Stokes reveals he almost quit cricket during mental health break

By Sports Desk August 23, 2022

Ben Stokes has revealed he feared he may never play cricket again while taking a break from the sport to prioritise his mental health last year.

Stokes, who was appointed as England's Test captain in April, spent five months away from the sport in 2021 after suffering panic attacks.

The 31-year-old had taken a period of compassionate leave to spend time with his father ahead of his passing in December 2020, having previously struggled after rushing his recovery from a broken figure.

Ahead of the airing of an Amazon Prime documentary detailing Stokes' experiences throughout that time, he recalled how his decision to step away from cricket was the culmination of a long-term battle.

"It wasn't a case where it was a two-week thing or a couple of months thing, the whole thing was a build-up over a long, long period of time, maybe two, three, four years," Stokes told the BBC.

"It was like I had a glass bottle I kept on throwing my emotions and feelings into. While I was doing that, the bottle was filling up to where, eventually, it got too full and just exploded. I reacted in the way I did and felt like, 'I need to get away from here'."

Asked whether he considered calling time on his playing career, Stokes said: "At the time, yeah, that's where I was at. It was a very, very tough time.

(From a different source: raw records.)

# One carbon pool by folate - Clostridium manihotivorum
KEGG pathway cmah00670
Organism: Clostridium manihotivorum (Prokaryotes > Bacteria > Clostridia > Clostridium)
Class: Metabolism > Metabolism of cofactors and vitamins

[C1-unit interconversion, prokaryotes (module M00140, complete in this genome)]
1) Tetrahydrofolate <=> 5,10-Methylenetetrahydrofolate. 5,10-Methylenetetrahydrofolate + Glycine + H2O <=> Tetrahydrofolate + L-Serine (R00945, EC 2.1.2.1). Catalysed by glycine hydroxymethyltransferase: C1I91_09880.
2) 5,10-Methylenetetrahydrofolate <=> 5,10-Methenyltetrahydrofolate. 5,10-Methylenetetrahydrofolate + NADP+ <=> 5,10-Methenyltetrahydrofolate + NADPH (R01220, EC 1.5.1.5). Catalysed by methylenetetrahydrofolate dehydrogenase (NADP+) / methenyltetrahydrofolate cyclohydrolase: C1I91_10595.
3) 5,10-Methenyltetrahydrofolate <=> 10-Formyltetrahydrofolate. 5,10-Methenyltetrahydrofolate + H2O <=> 10-Formyltetrahydrofolate + H+ (R01655, EC 3.5.4.9). Catalysed by methylenetetrahydrofolate dehydrogenase (NADP+) / methenyltetrahydrofolate cyclohydrolase: C1I91_10595; methenyltetrahydrofolate cyclohydrolase: C1I91_10340.
4) 10-Formyltetrahydrofolate <=> Tetrahydrofolate. Tetrahydrofolate + Formate + ATP <=> ADP + Orthophosphate + 10-Formyltetrahydrofolate (R00943, EC 6.3.4.3). Catalysed by formate--tetrahydrofolate ligase: C1I91_03185.

[Further reactions]
  L-Methionine => S-Adenosyl-L-methionine. Orthophosphate + Diphosphate + S-Adenosyl-L-methionine <=> ATP + L-Methionine + H2O (R00177, EC 2.5.1.6). Catalysed by S-adenosylmethionine synthetase: C1I91_07250, C1I91_14080.
  5-Methyltetrahydrofolate <=> Tetrahydrofolate. 5-Methyltetrahydrofolate + L-Homocysteine <=> Tetrahydrofolate + L-Methionine (R00946, EC 2.1.1.13). Catalysed by 5-methyltetrahydrofolate--homocysteine methyltransferase: C1I91_27390.
  5,10-Methylenetetrahydrofolate <=> Dihydrofolate. dUMP + 5,10-Methylenetetrahydrofolate <=> Dihydrofolate + dTMP (R02101, EC 2.1.1.45). Catalysed by thymidylate synthase: C1I91_00440.
  Dihydrofolate <=> Tetrahydrofolate. Tetrahydrofolate + NAD+ <=> Dihydrofolate + NADH + H+ (R00936, EC 1.5.1.3). Catalysed by dihydrofolate reductase: C1I91_00445.
  Dihydrofolate <=> Tetrahydrofolate. Tetrahydrofolate + NADP+ <=> Dihydrofolate + NADPH + H+ (R00939, EC 1.5.1.3). Catalysed by dihydrofolate reductase: C1I91_00445.
  5,10-Methylenetetrahydrofolate <=> Tetrahydrofolate. 5,10-Methylenetetrahydrofolate + dUMP + NADPH + H+ <=> Tetrahydrofolate + dTMP + NADP+ (R06613, EC 2.1.1.148). Catalysed by thymidylate synthase (FAD): C1I91_03530.
  5,10-Methylenetetrahydrofolate => 5-Methyltetrahydrofolate. 5-Methyltetrahydrofolate + NAD+ <=> 5,10-Methylenetetrahydrofolate + NADH + H+ (R07168, EC 1.5.1.54). Catalysed by methylenetetrahydrofolate reductase (NADH): metF (C1I91_21850).
  Folinic acid => 5,10-Methenyltetrahydrofolate. ATP + Folinic acid + H+ <=> ADP + Orthophosphate + 5,10-Methenyltetrahydrofolate (R02301, EC 6.3.3.2). Catalysed by 5-formyltetrahydrofolate cyclo-ligase: C1I91_04305.
  5,10-Methenyltetrahydrofolate => Tetrahydrofolate. 5'-Phosphoribosylglycinamide + 5,10-Methenyltetrahydrofolate + H2O <=> 5'-Phosphoribosyl-N-formylglycinamide + Tetrahydrofolate (R04326, EC 2.1.2.2). Catalysed by phosphoribosylglycinamide formyltransferase 1: C1I91_20535.
  10-Formyltetrahydrofolate <=> Tetrahydrofolate. 10-Formyltetrahydrofolate + 5'-Phosphoribosylglycinamide <=> Tetrahydrofolate + 5'-Phosphoribosyl-N-formylglycinamide (R04325, EC 2.1.2.2). Catalysed by phosphoribosylglycinamide formyltransferase 1: C1I91_20535.
  10-Formyltetrahydrofolate <=> Tetrahydrofolate. 10-Formyltetrahydrofolate + 1-(5'-Phosphoribosyl)-5-amino-4-imidazolecarboxamide <=> Tetrahydrofolate + 1-(5'-Phosphoribosyl)-5-formamido-4-imidazolecarboxamide (R04560, EC 2.1.2.3). Catalysed by phosphoribosylaminoimidazolecarboxamide formyltransferase / IMP cyclohydrolase: C1I91_15850, C1I91_20530.
  Folate => Tetrahydrofolate. Tetrahydrofolate + 2 NAD+ <=> Folate + 2 NADH + 2 H+ (R00937, EC 1.5.1.3). Catalysed by dihydrofolate reductase: C1I91_00445.
  Folate => Tetrahydrofolate. Tetrahydrofolate + 2 NADP+ <=> Folate + 2 NADPH + 2 H+ (R00940, EC 1.5.1.3). Catalysed by dihydrofolate reductase: C1I91_00445.
  Folate <=> Dihydrofolate. Dihydrofolate + NAD+ <=> Folate + NADH + H+ (R02235, EC 1.5.1.3). Catalysed by dihydrofolate reductase: C1I91_00445.
  Folate <=> Dihydrofolate. Dihydrofolate + NADP+ <=> Folate + NADPH + H+ (R02236, EC 1.5.1.3). Catalysed by dihydrofolate reductase: C1I91_00445.

[Modules complete in this genome]
  C1-unit interconversion, prokaryotes (M00140)
MapMan bin: Vesicle trafficking > anterograde trafficking > vacuolar protein sorting > regulatory protein (COV1)
Species: Marchantia polymorpha
Database: MapMan bin assignment (MapMan store resource 538)
Identifier: 22.1.4.3
Parent terms: is a Vesicle trafficking > anterograde trafficking > vacuolar protein sorting

Genes assigned to this bin (2):
- mapoly0038s0012
- mapoly0046s0085
Pathway: Purine metabolism - Candidatus Chromulinivorax destructor
KEGG pathway cdes00230
Organism: Candidatus Chromulinivorax destructor (Prokaryotes > Bacteria > Bacteria incertae sedis > Chromulinivorax)
Only part of this genome's gene assignments is listed here.
Class: Metabolism > Nucleotide metabolism

[Reactions]
- ADP <=> ATP. ATP + NDP <=> ADP + Nucleoside triphosphate (R00331, EC 2.7.4.6). Catalysed by nucleoside-diphosphate kinase: C0J27_03240.
- GDP <=> GTP. ATP + GDP <=> ADP + GTP (R00330, EC 2.7.4.6). Catalysed by nucleoside-diphosphate kinase: C0J27_03240.
- dADP <=> dATP. ATP + dADP <=> ADP + dATP (R01137, EC 2.7.4.6). Catalysed by nucleoside-diphosphate kinase: C0J27_03240.
- ADP => P1,P4-Bis(5'-adenosyl)tetraphosphate. ADP + ATP <=> Orthophosphate + P1,P4-Bis(5'-adenosyl)tetraphosphate (R00126, EC 2.7.7.53). Catalysed by ATP adenylyltransferase: C0J27_03475.
- dGDP <=> dGTP. ATP + dGDP <=> ADP + dGTP (R01857, EC 2.7.4.6). Catalysed by nucleoside-diphosphate kinase: C0J27_03240.
- dZDP => dZTP. dZDP + ATP <=> dZTP + ADP (R12853, EC 2.7.4.6). Catalysed by nucleoside-diphosphate kinase: C0J27_03240.
- IDP <=> ITP. ATP + IDP <=> ADP + ITP (R00722, EC 2.7.4.6). Catalysed by nucleoside-diphosphate kinase: C0J27_03240.
- dIDP <=> dITP. ATP + dIDP <=> ADP + dITP (R03530, EC 2.7.4.6). Catalysed by nucleoside-diphosphate kinase: C0J27_03240.
- Adenylyl sulfate => P1,P4-Bis(5'-adenosyl)tetraphosphate. Adenylyl sulfate + ATP <=> Sulfate + P1,P4-Bis(5'-adenosyl)tetraphosphate (R01618, EC 2.7.7.53). Catalysed by ATP adenylyltransferase: C0J27_03475.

"One of the more powerful things that I notice from the film, was when Stuart Broad was on camera and he said the same thing, he actually said he could see me not playing again.

"I had never spoken to Stuart about that through my time away. I spoke to him a lot through that period but just general chit-chat, nothing too serious.

"I had never said the words to him, 'I'm not sure if I'm going to play again', but the fact that he got that feeling was an eye-opener to me that at that time, things were quite bad."

After assuming the captaincy in April, Stokes oversaw four consecutive victories, three against New Zealand and one against India, before England were thrashed within three days by South Africa at Lord's last week.

While Stokes believes his early success as skipper vindicates the decision to take a break, he was left irritated when his struggles became a talking point after his appointment.

"When Joe [Root] stepped down and the opportunity was there for me to take it, I was actually quite annoyed about some of the press around it, because they linked the England captaincy and my mental health break with each other," he added.

"It felt like people were saying I couldn't do the job because I decided to take a break for mental health last year.

"What's that got to do with being England captain? If anything, it shows that you can do anything, even if you have decided to take a break, it's fine. 

"I did an interview where I'd give off this bravado of being a big tough northern lad with tattoos. I am tough, but that doesn't mean that I can't struggle mentally.

"These things, you can't pick and choose when they're going to hit you. It's not like a switch in your brain, going, 'today I'm going to feel good, tomorrow I'm going to feel bad'."

Stokes is also keen to ensure his willingness to talk about his mental health acts as an inspiration for younger generations, adding: "We all know that as England players, we've got more responsibility than just going out and performing on the field.

"Young kids these days will look at us and want to play like us, they'll want to do what we do because that's who they look up to.

"If I was to shy away and not speak about anything that I've gone through, I don't think I would be doing the responsibility that's been set on me. Shying away is something I would never do."